• [Aim of the exercise]
Copy exactly the lines of the material below that run from the one containing "- [bisphenol A" through the one containing "- the compound results in increased cellular". Copy no other lines.

START Exercise inputs

MNXR198999: 2-hydroxyacyl-CoA lyase

Reaction: (2R)-2-Hydroxy-long-chain fatty acyl-CoA (MNXM1562493) = Long-chain fatty aldehyde (MNXM1562494) + formyl-CoA (MNXM738242)
Not balanced or not checked.
Compounds:
- (2R)-2-Hydroxy-long-chain fatty acyl-CoA (MNXM1562493; keggC:C22405), C23H37N7O18P3S*, charge 0, SMILES [*][C@@H](O)C(=O)SCCNC(=O)CCNC(=O)[C@H](O)C(C)(C)COP(=O)(O)OP(=O)(O)OC[C@H]1O[C@@H](N2C=NC3=C2N=CN=C3N)[C@H](O)[C@@H]1OP(=O)(O)O
- Long-chain fatty aldehyde (MNXM1562494; keggC:C22406), CHO*, charge 0, SMILES [*]C=O
- formyl-CoA (MNXM738242; chebi:57376), C22H32N7O17P3S, charge -4, SMILES CC(C)(COP(=O)([O-])OP(=O)([O-])OC[C@H]1O[C@@H](N2C=NC3=C2N=CN=C3N)[C@H](O)[C@@H]1OP(=O)([O-])[O-])[C@@H](O)C(=O)NCCC(=O)NCCSC=O
EC numbers: 4.1.2.63 (2-hydroxyacyl-CoA lyase)

The same reaction in each source database:
- KEGG R12800: (2R)-2-Hydroxy-long-chain fatty acyl-CoA <=> Long-chain fatty aldehyde + Formyl-CoA
# NUBP1-NUBP2 iron-sulfur cluster assembly scaffold complex
Type: complex
Organism: Homo sapiens
Identifier: SIGNOR-C640
Members: NUBP1, NUBP2

Curated causal relations that act on it:
- NUBP1 (Cytosolic Fe-S cluster assembly factor NUBP1) is a component of NUBP1-NUBP2 iron-sulfur cluster assembly scaffold complex (complex).
  Evidence (PMID 18573874): HuNbp35 formed a complex with its close homologue huCfd1 (also known as Nubp2) in vivo, suggesting the existence of a heteromeric P-loop NTPase complex that is required for both cytosolic Fe/S protein assembly and cellular iron homeostasis.
- NUBP2 (Cytosolic Fe-S cluster assembly factor NUBP2) is a component of NUBP1-NUBP2 iron-sulfur cluster assembly scaffold complex (complex).
  Evidence (PMID 18573874): HuNbp35 formed a complex with its close homologue huCfd1 (also known as Nubp2) in vivo, suggesting the existence of a heteromeric P-loop NTPase complex that is required for both cytosolic Fe/S protein assembly and cellular iron homeostasis.
Effects on cell and tissue processes:
- the compound affects the reaction [bisphenol A results in increased alkaline phosphatase activity], in Endometrium, Cell Line, Tumor, Intracellular Space (PMID 31733320)
- the compound promotes the reaction [altertoxin II results in increased cell death], in Hep G2 Cells (PMID 28007639)
- the compound results in increased cell death, in HT29 Cells (PMID 26474839)
- the compound results in increased cell death, in Hep G2 Cells (PMID 26474839, 28007639)
- altertoxin II promotes the reaction [the compound results in increased cell death], in Hep G2 Cells (PMID 28007639)
- [the compound co-treated with 2-methyl-2H-pyrazole-3-carboxylic acid (2-methyl-4-o-tolylazophenyl)amide] affects the reaction [IL1B protein affects cellular metabolic process], in Colon, Epithelial Cells, Cell Line, Transformed (PMID 35405071)
- [the compound co-treated with altertoxin II] affects the reaction [IL1B protein affects cellular metabolic process], in Colon, Epithelial Cells, Cell Line, Transformed (PMID 35405071)
- [the compound co-treated with altertoxin II co-treated with 2-methyl-2H-pyrazole-3-carboxylic acid (2-methyl-4-o-tolylazophenyl)amide] affects the reaction [IL1B protein affects cellular metabolic process], in Colon, Epithelial Cells, Cell Line, Transformed (PMID 35405071)
- the compound results in decreased cellular metabolic process, in Endometrium, Cell Line, Tumor (PMID 31733320)
- [bisphenol A co-treated with the compound] results in decreased cellular metabolic process, in Endometrium, Cell Line, Tumor (PMID 31733320)
- the compound results in increased cellular response to DNA damage stimulus, in Caco-2 Cells (PMID 25827405)
- the compound results in decreased glutathione biosynthetic process, in Caco-2 Cells (PMID 25827405)
- the compound results in decreased glutathione peroxidase activity, in Caco-2 Cells (PMID 25827405)
- the compound affects glutathione transferase activity, in Caco-2 Cells (PMID 25827405)
- the compound results in increased lipid oxidation, in Caco-2 Cells (PMID 25072143)
- the compound results in increased mitotic G2 DNA damage checkpoint signaling, in Macrophages, Cells, Cultured (PMID 26341179)
- [the compound co-treated with the compound monomethyl ether] results in increased negative regulation of cell growth, in HCT116 Cells (PMID 25496143)
- the compound results in increased negative regulation of cell growth, in HCT116 Cells (PMID 25496143)
- [the compound co-treated with the compound monomethyl ether] results in increased negative regulation of cell population proliferation, in HCT116 Cells (PMID 25496143)
- the compound results in increased negative regulation of cell population proliferation, in HCT116 Cells (PMID 25496143)
- the compound results in increased nuclear estrogen receptor activity (PMID 27481073)
- the compound promotes the reaction [zearalenol results in increased positive regulation of alkaline phosphatase activity], in Endometrium, Cell Line, Tumor (PMID 27401186)
- the compound promotes the reaction [Zearalenone results in increased positive regulation of alkaline phosphatase activity], in Endometrium, Cell Line, Tumor (PMID 27401186)
- the compound results in increased positive regulation of alkaline phosphatase activity, in Endometrium, Cell Line, Tumor (PMID 27401186)
- Fulvestrant inhibits the reaction [the compound promotes the reaction [zearalenol results in increased positive regulation of alkaline phosphatase activity]], in Endometrium, Cell Line, Tumor (PMID 27401186)
- Fulvestrant inhibits the reaction [the compound promotes the reaction [Zearalenone results in increased positive regulation of alkaline phosphatase activity]], in Endometrium, Cell Line, Tumor (PMID 27401186)
- Fulvestrant inhibits the reaction [the compound results in increased positive regulation of alkaline phosphatase activity], in Endometrium, Cell Line, Tumor (PMID 27401186)
- [the compound co-treated with the compound monomethyl ether] results in increased positive regulation of apoptotic process, in HCT116 Cells (PMID 25496143)
- the compound results in increased positive regulation of apoptotic process, in HCT116 Cells (PMID 25496143)
- the compound results in decreased positive regulation of autophagosome assembly, in Macrophages, Cells, Cultured (PMID 26341179)
- the compound metabolite results in increased positive regulation of cell death, in Esophagus, Cell Line, Tumor (PMID 27422292)
- the compound results in increased positive regulation of cell death, in Caco-2 Cells (PMID 25072143)
- the compound results in increased positive regulation of cell death, in Esophagus, Cell Line, Tumor (PMID 27422292)
- the compound inhibits the reaction [zearalenol results in increased positive regulation of cell population proliferation], in Endometrium, Cell Line, Tumor (PMID 27401186)
- the compound inhibits the reaction [Zearalenone results in increased positive regulation of cell population proliferation], in Endometrium, Cell Line, Tumor (PMID 27401186)
- the compound results in decreased positive regulation of endocytosis, in Macrophages, Cells, Cultured (PMID 26341179)
- the compound inhibits the reaction [[[Lipopolysaccharides co-treated with IFNG protein] results in increased positive regulation of macrophage activation] which results in increased activity of RELA protein], in THP-1 Cells (PMID 39725263)
- [the compound co-treated with the compound monomethyl ether] results in increased positive regulation of mitochondrial depolarization, in HCT116 Cells (PMID 25496143)
- the compound results in increased positive regulation of mitochondrial depolarization, in HCT116 Cells (PMID 25496143)
- [the compound co-treated with the compound monomethyl ether] results in increased positive regulation of mitochondrial membrane permeability involved in apoptotic process, in HCT116 Cells (PMID 25496143)
- the compound results in increased positive regulation of mitochondrial membrane permeability involved in apoptotic process, in HCT116 Cells (PMID 25496143)
- the compound results in increased positive regulation of monocyte differentiation, in THP-1 Cells (PMID 39725263)
- the compound metabolite results in increased positive regulation of reactive oxygen species biosynthetic process, in Esophagus, Cell Line, Tumor (PMID 27422292)
- the compound results in increased positive regulation of reactive oxygen species biosynthetic process, in Caco-2 Cells (PMID 25072143)
- the compound results in increased positive regulation of reactive oxygen species biosynthetic process, in Esophagus, Cell Line, Tumor (PMID 27422292)
- the compound results in increased positive regulation of superoxide dismutase activity, in Caco-2 Cells (PMID 25072143)
- the compound metabolite results in increased positive regulation of transcription from RNA polymerase II promoter in response to oxidative stress, in Esophagus, Cell Line, Tumor (PMID 27422292)
- the compound results in increased positive regulation of transcription from RNA polymerase II promoter in response to oxidative stress, in Esophagus, Cell Line, Tumor (PMID 27422292)
- the compound results in increased reactive oxygen species biosynthetic process, in Hep G2 Cells (PMID 26474839)
- the compound results in increased reactive oxygen species biosynthetic process, in HT29 Cells (PMID 26474839)
- the compound results in increased reactive oxygen species biosynthetic process, in Esophagus, Cell Line, Tumor (PMID 26474839)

END Exercise inputs

• [Exercise response]
- [bisphenol A co-treated with the compound] results in decreased cellular metabolic process, in Endometrium, Cell Line, Tumor (PMID 31733320)
- the compound results in increased cellular response to DNA damage stimulus, in Caco-2 Cells (PMID 25827405)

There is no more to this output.